Nel frattempo, sulla vicenda è accesissimo il dibattito su Facebook tra favorevoli e contrari. Scrive Alessandra Caruana: “Si agli asini cavalli cinghiali conigli cani uccelli lucertole e biscie….naturisti…si al profumo inconfondibile,alla palude all’erba profumata,all’ria magica,al mare dai colori favolosi, no al resort!”. Per Iosè Maria Tarallo si tratta di “un progetto che distruggerebbe de finitamente le bellezze ancora godibili. La costruzione di un Resort così prestigioso – scrive in un post su Facebook – non può che avviare un processo di ulteriore sfruttamento  e i Comuni si sentirebbero nel diritto di farlo! Salvare la Riserva di Torre Salsa significa anche salvare la meravigliosa costa dell’Agrigentino: è questa la battaglia da fare Come? Appellandoci a qualunque Legge di buon senso esiste e lottando per cambiare quelle Leggi che sono contro il vero Benessere”.

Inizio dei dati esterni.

One subsystem of KBase model GCF_000199675.1, a genome-scale metabolic model of Anaerolinea thermophila UNI-1: 9 reactions and 1 gene.
The model file names no subsystems; reactions are grouped by the subsystem or pathway that their identifiers have in BiGG, VMH, KEGG or MetaCyc.

- D-Ribulose5-phosphate → Formate + H+ + 3-4-dihydroxy-2-butanone4-phosphate in the cytosol. D-ribulose 5-phosphate formate-lyase (L-3,4-dihydroxybutan-2-one 4-phosphate-forming) (EC 4.1.99.12), no gene assigned.
- 4--1-D-Ribitylamino-5-aminouracil + 3-4-dihydroxy-2-butanone4-phosphate → 2 H2O + Phosphate + H+ + 6-7-Dimethyl-8--1-D-ribityllumazine in the cytosol. 5-amino-6-(D-ribitylamino)uracil butanedionetransferase (EC 2.5.1.78), no gene assigned.
- H+ + 2 6-7-Dimethyl-8--1-D-ribityllumazine → Riboflavin + 4--1-D-Ribitylamino-5-aminouracil in the cytosol. 6,7-Dimethyl-8-(1-D-ribityl)lumazine:6,7-dimethyl-8-(1-D-ribityl)lumazine 2,3-butanediyltransferase (EC 2.5.1.9), no gene assigned.
- ATP + Riboflavin ⇌ ADP + FMN + H+ in the cytosol. ATP:riboflavin 5'-phosphotransferase (EC 2.7.1.26), encoded by ANT_RS01440.
- ATP + FMN → PPi + FAD in the cytosol. ATP:FMN adenylyltransferase (EC 2.7.7.2), encoded by ANT_RS01440.
- 3 H2O + GTP → PPi + Formate + 3 H+ + 2,5-Diamino-6-(5'-phosphoribosylamino)-4-pyrimidineone in the cytosol. GTP 7,8-8,9-dihydrolase (diphosphate-forming) (EC 3.5.4.25), no gene assigned.
- H2O + H+ + 2,5-Diamino-6-(5'-phosphoribosylamino)-4-pyrimidineone → NH3 + 5-Amino-6--5-phosphoribosylaminouracil in the cytosol. 2,5-Diamino-6-hydroxy-4-(5-phosphoribosylamino)-pyrimidine 2-aminohydrolase (EC 3.5.4.26), no gene assigned.
- NADPH + H+ + 5-Amino-6--5-phosphoribosylaminouracil → NADP + 5-Amino-6--5-phosphoribitylaminouracil in the cytosol. 5-amino-6-(5-phosphoribitylamino)uracil:NADP+ 1'-oxidoreductase (EC 1.1.1.193), no gene assigned.
- H2O + 5-Amino-6--5-phosphoribitylaminouracil → Phosphate + 4--1-D-Ribitylamino-5-aminouracil in the cytosol. pyrimidine phosphatase (EC 3.1.3.-, 3.1.3.104), no gene assigned.

Subsystem: Riboflavin metabolism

“Senza strutture adeguate – ha scritto l’ex sindco di Favara Mimmo Russello – non ci potrà mai essere vero turismo ed un autentico sviluppo. Ci lamentiamo sempre che il turismo, ad Agrigento, è “mordi e fuggi”, che non lascia né traccia né ricchezza, e se abbiamo la possibilità di realizzare investimenti e strutture per diffondere e radicare il turismo, con tutto l’indotto che comporta, nel pieno rispetto delle regole, a mio parere, non possiamo farci sfuggire l’occasione. Un resort eco-sostenibile, posizionato tra la riserva naturale di Torre Salsa e la Scala dei Turchi, a due passi dalla Valle dei Templi, è, nell’insieme, un posto incantevole ed un attrattivà turistica mondiale. Io sto con la giunta municipale di Siculiana”.

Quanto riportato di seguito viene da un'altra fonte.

manganese transport in via proton symport, periplasmatic | H+ [periplasm] + Mn2+ [periplasm] → H+ [cytosol] + Mn2+ [cytosol] | several | - | - | -
D-Mannitol diffusion extracellular to periplasm | D-Mannitol [extracellular space] ⇌ D-Mannitol [periplasm] | several | - | - | -
mannitol transport via PEP:Pyr PTS, periplasmatic | D-Mannitol [periplasm] + Phosphoenolpyruvate [cytosol] → D-Mannitol 1-phosphate [cytosol] + Pyruvate [cytosol] | several | - | - | -
3-(n-Morpholino)Propanesulfonic Acid diffusion extracellular to periplasm | 3-(n-Morpholino)Propanesulfonic Acid [extracellular space] ⇌ 3-(n-Morpholino)Propanesulfonic Acid [periplasm] | several | - | - | -
MOPS transport via ABC system, periplasmatic | ATP [cytosol] + H2O [cytosol] + 3-(n-Morpholino)Propanesulfonic Acid [periplasm] → ADP [cytosol] + H+ [cytosol] + 3-(n-Morpholino)Propanesulfonic Acid [cytosol] + phosphate [cytosol] | several | - | - | -
methanesulfonate diffusion extracellular to periplasm | methanesulfonate [extracellular space] ⇌ methanesulfonate [periplasm] | several | - | - | -
methanesulfonate transport via ABC system (periplasm), periplasmatic | ATP [cytosol] + H2O [cytosol] + methanesulfonate [periplasm] → ADP [cytosol] + H+ [cytosol] + methanesulfonate [cytosol] + phosphate [cytosol] | several | - | - | -
Sodium diffusion extracellular to periplasm | Sodium [extracellular space] ⇌ Sodium [periplasm] | several | - | - | -
Nicotinate diffusion extracellular to periplasm | Nicotinate [extracellular space] ⇌ Nicotinate [periplasm] | several | - | - | -
Uptake of Nicotinic Acid , periplasmatic | Nicotinate [periplasm] → Nicotinate [cytosol] | several | - | - | -
Nitrosochloramphenicol diffusion extracellular to periplasm | Nitrosochloramphenicol [extracellular space] ⇌ Nitrosochloramphenicol [periplasm] | several | - | - | -
Nitrosochloramphenicol transport, reversible, hypothetical reaction, periplasmatic | Nitrosochloramphenicol [periplasm] ⇌ Nitrosochloramphenicol [cytosol] | several | - | - | -
Transport of Ammonium ion, periplasmatic | Ammonium [periplasm] ⇌ Ammonium [cytosol] | several | - | - | -
Ammonium diffusion extracellular to periplasm | Ammonium [extracellular space] ⇌ Ammonium [periplasm] | several | - | - | -
Nitrite diffusion extracellular to periplasm | Nitrite [extracellular space] ⇌ Nitrite [periplasm] | several | - | - | -
Nitrate diffusion extracellular to periplasm | Nitrate [extracellular space] ⇌ Nitrate [periplasm] | several | - | - | -
nitrate transport via ABC system, periplasmatic | ATP [cytosol] + H2O [cytosol] + Nitrate [periplasm] → ADP [cytosol] + H+ [cytosol] + Nitrate [cytosol] + phosphate [cytosol] | several | 3.6.3.26 | - | -
nitrate transport in via proton symport, periplasmatic | H+ [periplasm] + Nitrate [periplasm] → H+ [cytosol] + Nitrate [cytosol] | several | - | - | -
Nitrazepam, Benzalin, Neozepam diffusion extracellular to periplasm | Nitrazepam, Benzalin, Neozepam [extracellular space] ⇌ Nitrazepam, Benzalin, Neozepam [periplasm] | several | - | - | -
Nitrazepam transport, reversible, hypothetical reaction, periplasmatic | Nitrazepam, Benzalin, Neozepam [periplasm] ⇌ Nitrazepam, Benzalin, Neozepam [cytosol] | several | - | - | -
O2 transport in via diffusion, periplasmatic | O2 [periplasm] → O2 [cytosol] | several | - | - | -
O2 diffusion extracellular to periplasm | O2 [extracellular space] ⇌ O2 [periplasm] | several | - | - | -
octadecanoate (n-C18:0) diffusion extracellular to periplasm | octadecanoate (n-C18:0) [extracellular space] ⇌ octadecanoate (n-C18:0) [periplasm] | several | - | - | -
Octadecanoate transport via proton symport, periplasmatic | H+ [periplasm] + octadecanoate (n-C18:0) [periplasm] → H+ [cytosol] + octadecanoate (n-C18:0) [cytosol] | several | - | - | -
Oxalate secretion by diffusion, periplasmatic | oxalate(2-) [cytosol] → oxalate(2-) [periplasm] | several | - | - | -
oxalate(2-) diffusion extracellular to periplasm | oxalate(2-) [extracellular space] ⇌ oxalate(2-) [periplasm] | several | - | - | -
phenylacetate diffusion extracellular to periplasm | phenylacetate [extracellular space] ⇌ phenylacetate [periplasm] | several | - | - | -
phenylacetate transport in via proton symporter, periplasmatic | H+ [periplasm] + phenylacetate [periplasm] ⇌ H+ [cytosol] + phenylacetate [cytosol] | several | - | - | -
Lead diffusion extracellular to periplasm | Lead [extracellular space] ⇌ Lead [periplasm] | several | - | - | -
Lead (Pb+2) ABC transporter, periplasmatic | ATP [cytosol] + H2O [cytosol] + Lead [cytosol] → ADP [cytosol] + H+ [cytosol] + Lead [periplasm] + phosphate [cytosol] | several | - | - | -
Protoheme diffusion extracellular to periplasm | Protoheme [extracellular space] ⇌ Protoheme [periplasm] | several | - | - | -
Heme transport via ABC system, periplasmatic | ATP [cytosol] + H2O [cytosol] + Protoheme [periplasm] → ADP [cytosol] + H+ [cytosol] + Protoheme [cytosol] + phosphate [cytosol] | several | - | - | -
L-phenylalanine diffusion extracellular to periplasm | L-phenylalanine [extracellular space] ⇌ L-phenylalanine [periplasm] | several | - | - | -
L-phenylalanine transport via proton symport, periplasmatic | H+ [periplasm] + L-phenylalanine [periplasm] → H+ [cytosol] + L-phenylalanine [cytosol] | several | - | - | -
Transport of L-Phenylalanine  via Diffusion, periplasmatic | L-phenylalanine [periplasm] ⇌ L-phenylalanine [cytosol] | several | - | - | -
keto-phenylpyruvate diffusion extracellular to periplasm | keto-phenylpyruvate [extracellular space] ⇌ keto-phenylpyruvate [periplasm] | several | - | - | -
Phenylpyruvate transport in via proton symport reversible, periplasmatic | H+ [periplasm] + keto-phenylpyruvate [periplasm] ⇌ H+ [cytosol] + keto-phenylpyruvate [cytosol] | several | - | - | -
Pimelate diffusion extracellular to periplasm | Pimelate [extracellular space] ⇌ Pimelate [periplasm] | several | - | - | -
pimelate transport via diffusion, reversible, periplasmatic | Pimelate [periplasm] ⇌ Pimelate [cytosol] | several | - | - | -
phosphate transport via ABC system, periplasmatic | ATP [cytosol] + H2O [cytosol] + phosphate [periplasm] → ADP [cytosol] + H+ [cytosol] + 2 phosphate [cytosol] | several | - | - | -
PIt6b irreversible, periplasmatic | H+ [periplasm] + phosphate [periplasm] → H+ [cytosol] + phosphate [cytosol] | several | - | - | -
PIt7ir, periplasmatic | 3 Sodium [periplasm] + phosphate [periplasm] → 3 Sodium [cytosol] + phosphate [cytosol] | several | - | - | -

“In tutto questo – ha commentato il presidente del consiglio provinciale dell’ordine agronomi di Agrigento Germano Boccadutri – credo che ci sia qualcuno che voglia crearsi un suo “orticello” a discapito e alla faccia dello sviluppo. Per “orticello” intendi una buona entrata annua e qualcosa da “gestire”, purtroppo in Italia esiste il cattivo gusto di dare retta anche a chi non conta niente, bastano un paio di comparsate, qualche trafiletto sui giornali ed allora si diventa qualcosa. Credo che bisogna ora capire chi c’è dietro tutta questa operazione, quali siano i veri interessi, cosa effettivamente muove il nulla. Credo che la proprietà debba muoversi e cercare di capire, basta poco e,con facilità potrebbero svelare la o le verità. Non è possibile che pochi e per interessi oscuri continuino a bloccare lo sviluppo di questa terra. I nostri figli vanno via perché qui non vogliono restare, questa terra lentamente muore, per questa terra credo che sia giunto il momento che alcuni iniziamo ad aprire gli occhi se vogliamo che non resti il deserto”.